Recording the Beethoven Piano Concerto cycle is a momentous experience for any pianist. For generations the concertos have been the touchstone of an artist’s maturity for their stylistic bridge from the classicism of Haydn and Mozart to the first flowering of Romanticism. Although Evgeny Kissin has performed these works numerous times over the years - and even recorded some of them previously - he waited until now to find the best possible musical environment in which to make this very personal statement.

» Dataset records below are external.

Polar-amino-acids (cpd27885) in ModelSEED biochemistry

MetaCyc Polar-amino-acids

Formed in:
- H2O [inside] + ATP [inside] + Polar-amino-acids [outside] => ADP [inside] + Phosphate [inside] + H+ [inside] + Polar-amino-acids [inside] (rxn18576, EC 3.6.3.21)
A biochemical reaction

Equation:
(R)-2,3-Dihydroxy-3-methylpentanoate <=> (S)-3-Methyl-2-oxopentanoic acid + H2O

Compounds:
  H2O (C00001, H2O)
  (S)-3-Methyl-2-oxopentanoic acid (C00671, C6H10O3)
  (R)-2,3-Dihydroxy-3-methylpentanoate (C06007, C6H12O4)

Substrate-product pairs:
  (S)-3-Methyl-2-oxopentanoic acid / (R)-2,3-Dihydroxy-3-methylpentanoate (RC01714)

Pathways:
  Valine, leucine and isoleucine biosynthesis (map00290)
  Metabolic pathways (map01100)
  Biosynthesis of secondary metabolites (map01110)
  2-Oxocarboxylic acid metabolism (map01210)
  Biosynthesis of amino acids (map01230)

Modules:
  Valine/isoleucine biosynthesis, pyruvate => valine / 2-oxobutanoate => isoleucine (M00019)
  Isoleucine biosynthesis, threonine => 2-oxobutanoate => isoleucine (M00570)

Name of this reaction: (R)-2,3-dihydroxy-3-methylpentanoate hydro-lyase
KEGG reaction R05070

Enzymes:
  dihydroxy-acid dehydratase (EC 4.2.1.9)

Orthologs:
  dihydroxy-acid dehydratase (ilvD, K01687): budding yeast ILV3; Arabidopsis AT3G23940; E. coli ilvD

Cross-references:
  RHEA: 27697
Aclacinomycin biosynthesis: steps and enzymes across species

Class: Antibiotic biosynthesis. Curated in 4 organisms.

Members:
- Aklanonic acid methyltransferase DnrC (EC 2.1.1.288), 1 protein: aklanonate + S-adenosyl-L-methionine = methyl aklanonate + S-adenosyl-L-homocysteine
- Aklanonic acid methyl ester cyclase DnrD (EC 5.5.1.23), 1 protein: methyl aklanonate = aklaviketone
- Anthracycline acyl carrier protein DpsG, 1 protein
- Anthracycline acyl carrier protein DauA, 1 protein
- Aklanonic acid methyltransferase DauC (EC 2.1.1.288), 1 protein: aklanonate + S-adenosyl-L-methionine = methyl aklanonate + S-adenosyl-L-homocysteine
- Aklanonic acid methyl ester cyclase DauD (EC 5.5.1.23), 1 protein: methyl aklanonate = aklaviketone
- Aklaviketone reductase DauE (EC 1.1.1.362), 1 protein: aklavinone + NADP(+) = aklaviketone + NADPH + 2 H(+)
- Aklanonic acid methyl ester cyclase AcmA (EC 5.5.1.23), 1 protein: methyl aklanonate = aklaviketone
- Aclacinomycin 10-hydroxylase RdmB (EC 4.1.1.-, 2.1.1.-), 1 protein: 15-demethylaclacinomycin T + AH2 + O2 = 10-decarboxymethylaclacinomycin T + A + CO2 + H2O; 10-carboxy-13-deoxycarminomycin + AH2 + O2 + H(+) = 10-hydroxy-13-deoxycarminomycin + A + CO2 + H2O; 10-hydroxy-13-deoxycarminomycin + S-adenosyl-L-methionine = 10-hydroxy-13-deoxydaunorubicin + S-adenosyl-L-homocysteine + H(+)
- Aclacinomycin methylesterase RdmC (EC 3.1.1.95), 1 protein: aclacinomycin T + H2O = 15-demethylaclacinomycin T + methanol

Recording Producer Jay Saks, who has worked closely with Kissin since his 1990 Carnegie Hall’s debut, said of the project: “Recording the five Beethovens with Genya [Kissin] and Sir Colin was just wonderful. [It was] such beautiful playing, so musical and entirely in the character of Beethoven. It’s not strange, not quirky, it’s just astonishingly beautiful, technically proficient, musically extremely thoughtful - and profound. As a producer, I have to remember that I am present at recording sessions […] for professional reasons. It is so easy to just sit and listen and get swept away with what he’s doing. These Beethovens are remarkable.”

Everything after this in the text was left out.